Quick follow-up: Jan 10, 2023, 5:48 PM
Dear Emeritus Professor Dr. Richard H. Lavine:
I so hoped to hear from you, but an article like the one you published in 1969 puts you in a rare category. Did you happen to receive my note from Jan 2, 2023, 12:57 PM? Do you still follow email?
Thank you.
Warmly,
Bruce
First email: Mon, Jan 2, 12:57 PM
AMS: Research partially supported by NSF grant GP-6948
Dear Emeritus Professor Dr. Richard H. Lavine:
For our 1999 we actually manufactured thousands of perfect clear plastic models of the tetrahedron and octahedron. Over the years I gifted John Conway, Frank Wilczek and hundreds of others with these models with those simple interior parts. In 2012, we applied base-2 notation to Planck’s base units because we had walked down inside those two basic structures 112 steps to the Planck Length. We then walked out to the edge of the universe in another 90 doublings.

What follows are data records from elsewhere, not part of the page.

Column: NIHMS1870531-supplement-10.xlsx-Old_IPA_Output-Unnamed_13
Caption: housekeeping genes, including Gapdh and Rplp0, were significantly more variable with age across tissues (**Table S8**)
Genes (46): COL6A3, E2F5, E2F7, EGFR, EIF4EBP1, GNB5, GPR146, HDAC4, HIF1A, HSP90AB1, ITGA11, JUN, LASP1, MAP2K2, NUDT12, NUP62, PDE1B, PIKFYVE, PIP5K1B, PPAT, PPP2R3A, PRKAR1A, PRKCA, PRKCE, PRR5L, PRUNE1, PSMC6, PTPRN, RALGDS, RAPGEF4, RELB, RHOBTB1, RHOU, SAP30L, SMAD2, SMARCA2, SNW1, TAF9B, TGFBR3, THBS3, TLR3, TNFAIP3, TNPO1, TUBA8, UBC, YWHAB

Column: NIHMS1870531-supplement-10.xlsx-Old_IPA_Output-Unnamed_14
Caption: housekeeping genes, including Gapdh and Rplp0, were significantly more variable with age across tissues (**Table S8**)
Genes (41): E2F7, EGFR, EIF4EBP1, ELK3, FADD, GNAI2, GNG12, GPR22, HIF1A, HSPB1, ITGA11, ITGAV, JUN, MAP2K2, MMP14, NDUFS1, PARD6G, PARP16, PDE3A, PIKFYVE, PIP5K1B, PPM1K, PRKAR1A, PRKCA, PRKCE, PTPRN, PTPRO, RAPGEF4, RCAN1, RELB, RHOBTB1, RHOU, RPS6KA5, SMAD2, SMARCD3, SOD3, SOX9, TLR3, TSPAN4, TUBB2A, UBC

Column: NIHMS1870531-supplement-10.xlsx-Old_IPA_Output-Unnamed_15
Caption: housekeeping genes, including Gapdh and Rplp0, were significantly more variable with age across tissues (**Table S8**)
Genes (34): ETS2, FGF18, FZD6, GNB5, GPR146, HSPB2, HTR2A, IGFBP4, ITGA11, ITGAV, MAP2K2, MAP3K6, NR3C2, PDE6D, PIP5K1B, PPP2R3A, PRKCA, PRKCE, PSMA8, PTPRO, RALGDS, RELB, RHOBTB1, RHOU, RPS6KA5, SNW1, SRP72, TGFBR3, TLR3, TSPO, TUBB2B, TWIST1, UBE2M, YWHAB

Column: NIHMS1870531-supplement-10.xlsx-Old_IPA_Output-Unnamed_16
Caption: housekeeping genes, including Gapdh and Rplp0, were significantly more variable with age across tissues (**Table S8**)
Genes (24): FZD6, GNAI2, GNB5, GNG12, GPR22, ITGA11, ITGAV, JUN, KDR, MMP14, PIKFYVE, PPP2R3A, PRKAR1A, PRKCA, PRKCE, PSMC6, RELB, RHOU, RPS6KA5, SOD3, TNPO1, TUBA8, TUBB4B, UBR1

Column: NIHMS1870531-supplement-10.xlsx-Old_IPA_Output-Unnamed_17
Caption: housekeeping genes, including Gapdh and Rplp0, were significantly more variable with age across tissues (**Table S8**)
Genes (24): GNB5, GNG12, HIF1A, HTR2A, ITGAV, KDR, LNPEP, MAP2K2, MPRIP, NAMPT, PIP5K1B, PRKCA, PRKCE, RAPGEF4, RELB, RHOBTB1, RORC, SMAD2, SMARCA2, TAF9B, TGFBR3, TUBG1, USP2, ZBTB14

Column: NIHMS1870531-supplement-10.xlsx-Old_IPA_Output-Unnamed_18
Caption: housekeeping genes, including Gapdh and Rplp0, were significantly more variable with age across tissues (**Table S8**)
Genes (24): GNG12, GPR146, HLF, INSR, JARID2, JUN, MAP2K2, MAP3K6, NDUFS1, PPP2R3A, PRKCA, PRKCE, RELB, RHOU, RPS6KA5, SAT2, SMAD2, SMARCA2, SMARCD3, SOD3, TLR3, TP53RK, UBC, USP22

Column: NIHMS1870531-supplement-10.xlsx-Old_IPA_Output-Unnamed_19
Caption: housekeeping genes, including Gapdh and Rplp0, were significantly more variable with age across tissues (**Table S8**)
Genes (17): GPR22, HDAC4, JUN, KDR, MAP2K2, MMP14, PDE1B, PRKAR1A, PRKCE, PTPRE, RELB, RPS6KA5, SMAD2, SMARCD3, USP28, YWHAB, ZDHHC17

Column: NIHMS1870531-supplement-10.xlsx-Old_IPA_Output-Unnamed_20
Caption: housekeeping genes, including Gapdh and Rplp0, were significantly more variable with age across tissues (**Table S8**)
Genes (14): HIF1A, MAP2K2, MAP3K6, MMP14, NFIL3, NGF, PDE3A, PRKCA, PTPRN, RAPGEF4, SMAD2, SNW1, SOX9, TAF4B

Column: NIHMS1870531-supplement-10.xlsx-Old_IPA_Output-Unnamed_21
Caption: housekeeping genes, including Gapdh and Rplp0, were significantly more variable with age across tissues (**Table S8**)
Genes (15): HTR2A, ITGA11, NGF, NKX2-5, PDE6D, PLXND1, PRKAR1A, PRKCE, PTPRO, RELB, SOD3, TAF9B, TGFBR3, TIMP3, TLR3

Column: NIHMS1870531-supplement-10.xlsx-Old_IPA_Output-Unnamed_22
Caption: housekeeping genes, including Gapdh and Rplp0, were significantly more variable with age across tissues (**Table S8**)
Genes (9): ITGAV, JUN, NR1D1, PDE1B, PRKAR1A, PRKCA, RELB, RPS6KA5, TSC22D3

Column: NIHMS1870531-supplement-10.xlsx-Old_IPA_Output-Unnamed_23
Caption: housekeeping genes, including Gapdh and Rplp0, were significantly more variable with age across tissues (**Table S8**)
Genes (9): JUN, MAP2K2, NR1D2, PDE3A, PRKCA, PRKCE, RHOBTB1, SMAD2, YWHAB

Column: NIHMS1870531-supplement-10.xlsx-Old_IPA_Output-Unnamed_24
Caption: housekeeping genes, including Gapdh and Rplp0, were significantly more variable with age across tissues (**Table S8**)
Genes (7): MAP2K2, PDE6D, PER2, PPP2R3A, PRKCE, RHOU, TGFBR3

Column: NIHMS1870531-supplement-10.xlsx-Old_IPA_Output-Unnamed_25
Caption: housekeeping genes, including Gapdh and Rplp0, were significantly more variable with age across tissues (**Table S8**)
Genes (6): MAX, PER3, PRKAR1A, RAPGEF4, SEMA4C, SMAD2

Column: NIHMS1870531-supplement-10.xlsx-Old_IPA_Output-Unnamed_26
Caption: housekeeping genes, including Gapdh and Rplp0, were significantly more variable with age across tissues (**Table S8**)
Genes (5): PRKAR1A, PRKCA, RELB, SEMA6D, TGFBR3

Column: NIHMS1870531-supplement-6.xlsx-Young_ClockOutput-Unnamed_4
Caption: across the lifespan, including the unfolded protein response and xenobiotic metabolism (Figure 3A and **Table S4**)
Genes (98): ACOT11, ACOX3, ADAMTS1, ADARB2, ADIPOR2, AKT1S1, ANAPC7, ANGPTL4, AP1M1, APRT, ASAP1, ATP8B1, ATXN1, BAG3, BCO2, BMAL1, BTG2, CACNA2D4, CALR, CAPN10, CCKBR, CCND1, CD44, CDC42EP1, CDH9, CDK2, CGA, CLEC7A, COX6A2, CREB5, CREM, CRYAB, CYP4F12, DNAJA4, DTX4, E2F2, ECHDC3, ELMO1, ENDOU, EPHB1, EPN3, FGD3, FGF22, FKBP4, FZD10, GALNS, GAPDH, GBX2, GDA, GLUL, GPD2, GPT2, GPX7, GRM1, GUCY2F, HEXA, HIF3A, HLA-A, HMGCS2, HSP90AB1, HTR1A, INPP5A, IRAK2, IRF1, ITGA7, JUN, LEF1, LPCAT3, MAP2K6, MAPK3, MMP14, MMP2, MTHFD1L, NFKBIE, NPY2R, NUDT5, PAOX, PDE9A, PLA2G5, PLAT, PLCG2, POR, PPP1CC, PRKAB1, PRKCD, RDH13, REST, RORA, RPA2, SAT1, SMAD9, SOCS3, SRD5A3, TXNRD3, UMPS, UROS, VAV3, WARS2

It was a lot to take in: https://81018.com/chart/
Three years later we walked back down with Planck Time and finally with the other Planck base units. The 90 steps out were always mind-boggling. We naively decided that these were the most inclusive continuity equations until we began to consider pi and the trillions of places out the supercomputers have now taken us.
In trying to justify an inclusion of an entry of “Pi continuity” within Wikipedia’s definitions of continuity, I came to your article.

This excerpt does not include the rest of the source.